Exactly reproduce the data from its first line through the line with "isoform X1 [K03171]", leaving out every line after it.

┌─ Data to use

Genes
* SPTLC1 (102729377): serine palmitoyltransferase 1 [K00654; EC 2.3.1.50]
* SPTLC3 (102735885): serine palmitoyltransferase 3 [K00654; EC 2.3.1.50]
* SPTLC2 (102742919): serine palmitoyltransferase 2 [K00654; EC 2.3.1.50]
* PIK3CB (102738988): phosphatidylinositol 4,5-bisphosphate 3-kinase catalytic subunit beta isoform isoform X1 [K00922; EC 2.7.1.153]
* PIK3CD (102743753): phosphatidylinositol 4,5-bisphosphate 3-kinase catalytic subunit delta isoform isoform X4 [K00922; EC 2.7.1.153]
* PIK3CA (102749194): phosphatidylinositol 4,5-bisphosphate 3-kinase catalytic subunit alpha isoform [K00922; EC 2.7.1.153]
* PTEN (102744825): phosphatidylinositol 3,4,5-trisphosphate 3-phosphatase and dual-specificity protein phosphatase PTEN isoform X1 [K01110; EC 3.1.3.16, 3.1.3.48, 3.1.3.67]
* PLD2 (102726528): phospholipase D2 [K01115; EC 3.1.4.4]
* PLD1 (102734690): phospholipase D1 isoform X6 [K01115; EC 3.1.4.4]
* CTSD (102728100): cathepsin D [K01379; EC 3.4.23.5]
* ACER1 (102731239): alkaline ceramidase 1 [K01441; EC 3.5.1.23]
* ACER2 (102751101): alkaline ceramidase 2 [K01441; EC 3.5.1.23]
* SGPL1 (102738934): sphingosine-1-phosphate lyase 1 isoform X1 [K01634; EC 4.1.2.27]
* BAX (102729504): apoptosis regulator BAX-like isoform X1 [K02159]
* BCL2 (102744561): apoptosis regulator Bcl-2 [K02161]
* NFKB1 (102732435): nuclear factor NF-kappa-B p105 subunit-like [K02580]
* PIK3R2 (102726443): phosphatidylinositol 3-kinase regulatory subunit beta [K02649]
* PIK3R3 (102728383): phosphoinositide-3-kinase regulatory subunit alpha/beta/delta [K02649]
* PIK3R1 (102751021): phosphatidylinositol 3-kinase regulatory subunit alpha isoform X1 [K02649]
* HRAS (102735541): GTPase HRas [K02833]
* 115936553: GTPase HRas [K02833]
* TNF (102743506): tumor necrosis factor [K03156]
* TNFRSF1A (102739000): tumor necrosis factor receptor superfamily member 1A [K03158]
* TRADD (102750365): tumor necrosis factor receptor type 1-associated DEATH domain protein isoform X1 [K03171]
* 102736169: TNF receptor-associated factor 2-like [K03173; EC 2.3.2.27]
* TRAF2 (102738552): TNF receptor-associated factor 2-like [K03173; EC 2.3.2.27]
* PPP2R1A (102732031): serine/threonine-protein phosphatase 2A 65 kDa regulatory subunit A alpha isoform isoform X1 [K03456]
* PPP2R1B (102748566): serine/threonine-protein phosphatase 2A 65 kDa regulatory subunit A beta isoform isoform X1 [K03456]
* KNG1 (102735300): kininogen-1 isoform X1 [K03898]
* BDKRB2 (102729944): B2 bradykinin receptor isoform X1 [K03916]
* OPRD1 (102732966): delta-type opioid receptor [K04213]
* 102730849: adenosine receptor A1 [K04265]
* ADORA1 (102740567): adenosine receptor A1 [K04265]
* 102738979: adenosine receptor A3 [K04268]
* S1PR1 (102740138): sphingosine 1-phosphate receptor 1 [K04288]
* S1PR3 (102738920): sphingosine 1-phosphate receptor 3 [K04290]
* S1PR2 (102747709): sphingosine 1-phosphate receptor 2 [K04292]
* S1PR4 (102733311): sphingosine 1-phosphate receptor 4 [K04293]
* S1PR5 (102750751): sphingosine 1-phosphate receptor 5 [K04295]
* GNA12 (102735043): guanine nucleotide-binding protein subunit alpha-12 [K04346]
* PPP2R2D (102730629): serine/threonine-protein phosphatase 2A 55 kDa regulatory subunit B delta isoform [K04354]
* PPP2R2C (102731291): protein phosphatase 2, regulatory subunit B, gamma [K04354]
* PPP2R2A (102732583): serine/threonine-protein phosphatase 2A 55 kDa regulatory subunit B alpha isoform isoform X1 [K04354]
* RAF1 (102726914): RAF proto-oncogene serine/threonine-protein kinase isoform X1 [K04366; EC 2.7.11.1]
* MAP2K1 (102750302): dual specificity mitogen-activated protein kinase kinase 1 [K04368; EC 2.7.12.2]
* MAP2K2 (102745982): dual specificity mitogen-activated protein kinase kinase 2 [K04369; EC 2.7.12.2]
* MAPK1 (102727849): mitogen-activated protein kinase 1 [K04371; EC 2.7.11.24]
* MAPK3 (102730012): mitogen-activated protein kinase 3 [K04371; EC 2.7.11.24]
* PPP2CB (102741460): serine/threonine-protein phosphatase 2A catalytic subunit beta isoform [K04382; EC 3.1.3.16]
* RAC1 (102733229): ras-related C3 botulinum toxin substrate 1 [K04392]
* MAP3K5 (102738241): mitogen-activated protein kinase kinase kinase 5 [K04426; EC 2.7.11.25]
* MAPK10 (102733548): mitogen-activated protein kinase 10 isoform X1 [K04440; EC 2.7.11.24]
* MAPK8 (102739504): mitogen-activated protein kinase 8 isoform X1 [K04440; EC 2.7.11.24]
* MAPK12 (102725695): mitogen-activated protein kinase 12 [K04441; EC 2.7.11.24]
* MAPK11 (102738377): mitogen-activated protein kinase 11 [K04441; EC 2.7.11.24]
* MAPK14 (102746987): mitogen-activated protein kinase 14 isoform X1 [K04441; EC 2.7.11.24]
* MAPK13 (115942902): mitogen-activated protein kinase 13 [K04441; EC 2.7.11.24]
* TP53 (102726420): cellular tumor antigen p53 [K04451]
* AKT3 (102734291): RAC-gamma serine/threonine-protein kinase isoform X1 [K04456; EC 2.7.11.1]
* AKT2 (102747309): RAC-beta serine/threonine-protein kinase isoform X1 [K04456; EC 2.7.11.1]
* AKT1 (102749871): RAC-alpha serine/threonine-protein kinase isoform X2 [K04456; EC 2.7.11.1]
* 102738654: LOW QUALITY PROTEIN: transforming protein RhoA-like [K04513]
* 102739474: transforming protein RhoA-like [K04513]
* ROCK1 (102734862): rho-associated protein kinase 1 isoform X3 [K04514; EC 2.7.11.39]
* GNAI1 (102726697): guanine nucleotide-binding protein G(i) subunit alpha-1 isoform X1 [K04630]
* GNAI2 (102749575): guanine nucleotide-binding protein G(i) subunit alpha-2 [K04630]
* GNAI3 (102750373): guanine nucleotide-binding protein G(i) subunit alpha [K04630]
* GNAQ (102731450): guanine nucleotide-binding protein G(q) subunit alpha [K04634]
* 102751138: guanine nucleotide-binding protein subunit alpha-13 [K04639]
* CERS1 (102730097): ceramide synthase 1-like [K04710; EC 2.3.1.299]
* DEGS2 (102730662): sphingolipid delta(4)-desaturase/C4-monooxygenase DES2 [K04712; EC 1.14.19.17, 1.14.18.5]
* DEGS1 (102747118): sphingolipid delta(4)-desaturase DES1 [K04712; EC 1.14.19.17, 1.14.18.5]
* SGMS1 (102736183): phosphatidylcholine:ceramide cholinephosphotransferase 1 [K04714; EC 2.7.8.27, 2.7.8.48, 3.1.4.62]
* SGMS2 (102736720): phosphatidylcholine:ceramide cholinephosphotransferase 2 [K04714; EC 2.7.8.27, 2.7.8.48, 3.1.4.62]
* SGPP1 (102745068): sphingosine-1-phosphate phosphatase 1 isoform X2 [K04716; EC 3.1.3.114]
* SGPP2 (102743524): sphingosine-1-phosphate phosphatase 2 [K04717; EC 3.1.3.114]
* SPHK2 (102742615): sphingosine kinase 2 isoform X4 [K04718; EC 2.7.1.91]
* SPHK1 (102750390): sphingosine kinase 1 [K04718; EC 2.7.1.91]
* BID (115943885): BH3 interacting domain death agonist [K04726]
* RELA (102739707): transcription factor p65 [K04735]
* ABCC1 (102728179): multidrug resistance-associated protein 1 [K05665; EC 7.6.2.3]
* FYN (102731161): tyrosine-protein kinase Fyn [K05703; EC 2.7.10.2]
* PLCB1 (102736489): 1-phosphatidylinositol 4,5-bisphosphate phosphodiesterase beta-1 [K05858; EC 3.1.4.11]
* PLCB2 (102739019): 1-phosphatidylinositol 4,5-bisphosphate phosphodiesterase beta-2 isoform X1 [K05858; EC 3.1.4.11]
* PLCB3 (102750198): 1-phosphatidylinositol 4,5-bisphosphate phosphodiesterase beta-3 [K05858; EC 3.1.4.11]
* PLCB4 (102751213): 1-phosphatidylinositol 4,5-bisphosphate phosphodiesterase beta-4 [K05858; EC 3.1.4.11]
* KRAS (102727145): GTPase KRas [K07827]
* NRAS (102746431): GTPase NRas [K07828]
* RAC2 (102731700): ras-related C3 botulinum toxin substrate 2 isoform X1 [K07860]
* RAC3 (102746808): ras-related C3 botulinum toxin substrate 3 [K07861]
* FCER1G (102733507): high affinity immunoglobulin epsilon receptor subunit gamma [K07983]
* FCER1A (102744046): high affinity immunoglobulin epsilon receptor subunit alpha [K08089]
* MS4A2 (102727863): high affinity immunoglobulin epsilon receptor subunit beta [K08090]
* 115936786: high affinity immunoglobulin epsilon receptor subunit beta [K08090]
* GAB2 (102746148): GRB2-associated-binding protein 2 [K08091]
* PPP2R3A (102725650): serine/threonine-protein phosphatase 2A regulatory subunit B'' [K11583]
* PPP2R3C (102730430): serine/threonine-protein phosphatase 2A regulatory subunit B'' [K11583]
* PPP2R3B (102734632): serine/threonine-protein phosphatase 2A regulatory subunit B'' [K11583]
* PPP2R5E (102726439): serine/threonine-protein phosphatase 2A regulatory subunit B' [K11584]
* PPP2R5B (102727753): serine/threonine-protein phosphatase 2A regulatory subunit B' [K11584]
* PPP2R5C (102732491): serine/threonine-protein phosphatase 2A regulatory subunit B' [K11584]
* PPP2R5A (102733801): serine/threonine-protein phosphatase 2A regulatory subunit B' [K11584]
* PPP2R5D (102739596): serine/threonine-protein phosphatase 2A regulatory subunit B' [K11584]
* PPP2R5B (102748458): serine/threonine-protein phosphatase 2A regulatory subunit B' [K11584]
* ASAH1 (102745505): acid ceramidase isoform X1 [K12348; EC 3.5.1.23]
* ASAH2 (102736791): neutral ceramidase-like [K12349; EC 3.5.1.23]
* 102739616: putative neutral ceramidase C [K12349; EC 3.5.1.23]
* SMPD1 (102744172): sphingomyelin phosphodiesterase isoform X1 [K12350; EC 3.1.4.12]
* SMPD2 (102733726): sphingomyelin phosphodiesterase 2 [K12351; EC 3.1.4.12]
* NOS3 (102740880): nitric oxide synthase, endothelial [K13242; EC 1.14.13.39]
* 102741156: nitric oxide synthase, endothelial-like [K13242; EC 1.14.13.39]
* ROCK2 (102747780): rho-associated protein kinase 2 [K17388; EC 2.7.11.39]
* PRKCE (102749878): protein kinase C epsilon type [K18050; EC 2.7.11.13]
* PRKCZ (102747056): protein kinase C zeta type isoform X1 [K18952; EC 2.7.11.13]
* NSMAF (102732089): factor associated with neutral sphingomyelinase activation [K18953]
* PRKCB (102732903): protein kinase C beta type [K19662; EC 2.7.11.13]
* PRKCG (102741890): protein kinase C gamma type [K19663; EC 2.7.11.13]
* CERS6 (102725602): ceramide synthase 6 [K23727; EC 2.3.1.291]
* CERS5 (102729437): ceramide synthase 5 isoform X1 [K23727; EC 2.3.1.291]
* CERS2 (102733033): ceramide synthase 2 [K24621; EC 2.3.1.297]
* CERS4 (102745961): ceramide synthase 4 [K24621; EC 2.3.1.297]
* CERS3 (102728855): ceramide synthase 3 [K24622; EC 2.3.1.297, 2.3.1.298]
* SPTSSB (102727324): serine palmitoyltransferase small subunit [K26384]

└─

Your solution:
Genes
* SPTLC1 (102729377): serine palmitoyltransferase 1 [K00654; EC 2.3.1.50]
* SPTLC3 (102735885): serine palmitoyltransferase 3 [K00654; EC 2.3.1.50]
* SPTLC2 (102742919): serine palmitoyltransferase 2 [K00654; EC 2.3.1.50]
* PIK3CB (102738988): phosphatidylinositol 4,5-bisphosphate 3-kinase catalytic subunit beta isoform isoform X1 [K00922; EC 2.7.1.153]
* PIK3CD (102743753): phosphatidylinositol 4,5-bisphosphate 3-kinase catalytic subunit delta isoform isoform X4 [K00922; EC 2.7.1.153]
* PIK3CA (102749194): phosphatidylinositol 4,5-bisphosphate 3-kinase catalytic subunit alpha isoform [K00922; EC 2.7.1.153]
* PTEN (102744825): phosphatidylinositol 3,4,5-trisphosphate 3-phosphatase and dual-specificity protein phosphatase PTEN isoform X1 [K01110; EC 3.1.3.16, 3.1.3.48, 3.1.3.67]
* PLD2 (102726528): phospholipase D2 [K01115; EC 3.1.4.4]
* PLD1 (102734690): phospholipase D1 isoform X6 [K01115; EC 3.1.4.4]
* CTSD (102728100): cathepsin D [K01379; EC 3.4.23.5]
* ACER1 (102731239): alkaline ceramidase 1 [K01441; EC 3.5.1.23]
* ACER2 (102751101): alkaline ceramidase 2 [K01441; EC 3.5.1.23]
* SGPL1 (102738934): sphingosine-1-phosphate lyase 1 isoform X1 [K01634; EC 4.1.2.27]
* BAX (102729504): apoptosis regulator BAX-like isoform X1 [K02159]
* BCL2 (102744561): apoptosis regulator Bcl-2 [K02161]
* NFKB1 (102732435): nuclear factor NF-kappa-B p105 subunit-like [K02580]
* PIK3R2 (102726443): phosphatidylinositol 3-kinase regulatory subunit beta [K02649]
* PIK3R3 (102728383): phosphoinositide-3-kinase regulatory subunit alpha/beta/delta [K02649]
* PIK3R1 (102751021): phosphatidylinositol 3-kinase regulatory subunit alpha isoform X1 [K02649]
* HRAS (102735541): GTPase HRas [K02833]
* 115936553: GTPase HRas [K02833]
* TNF (102743506): tumor necrosis factor [K03156]
* TNFRSF1A (102739000): tumor necrosis factor receptor superfamily member 1A [K03158]
* TRADD (102750365): tumor necrosis factor receptor type 1-associated DEATH domain protein isoform X1 [K03171]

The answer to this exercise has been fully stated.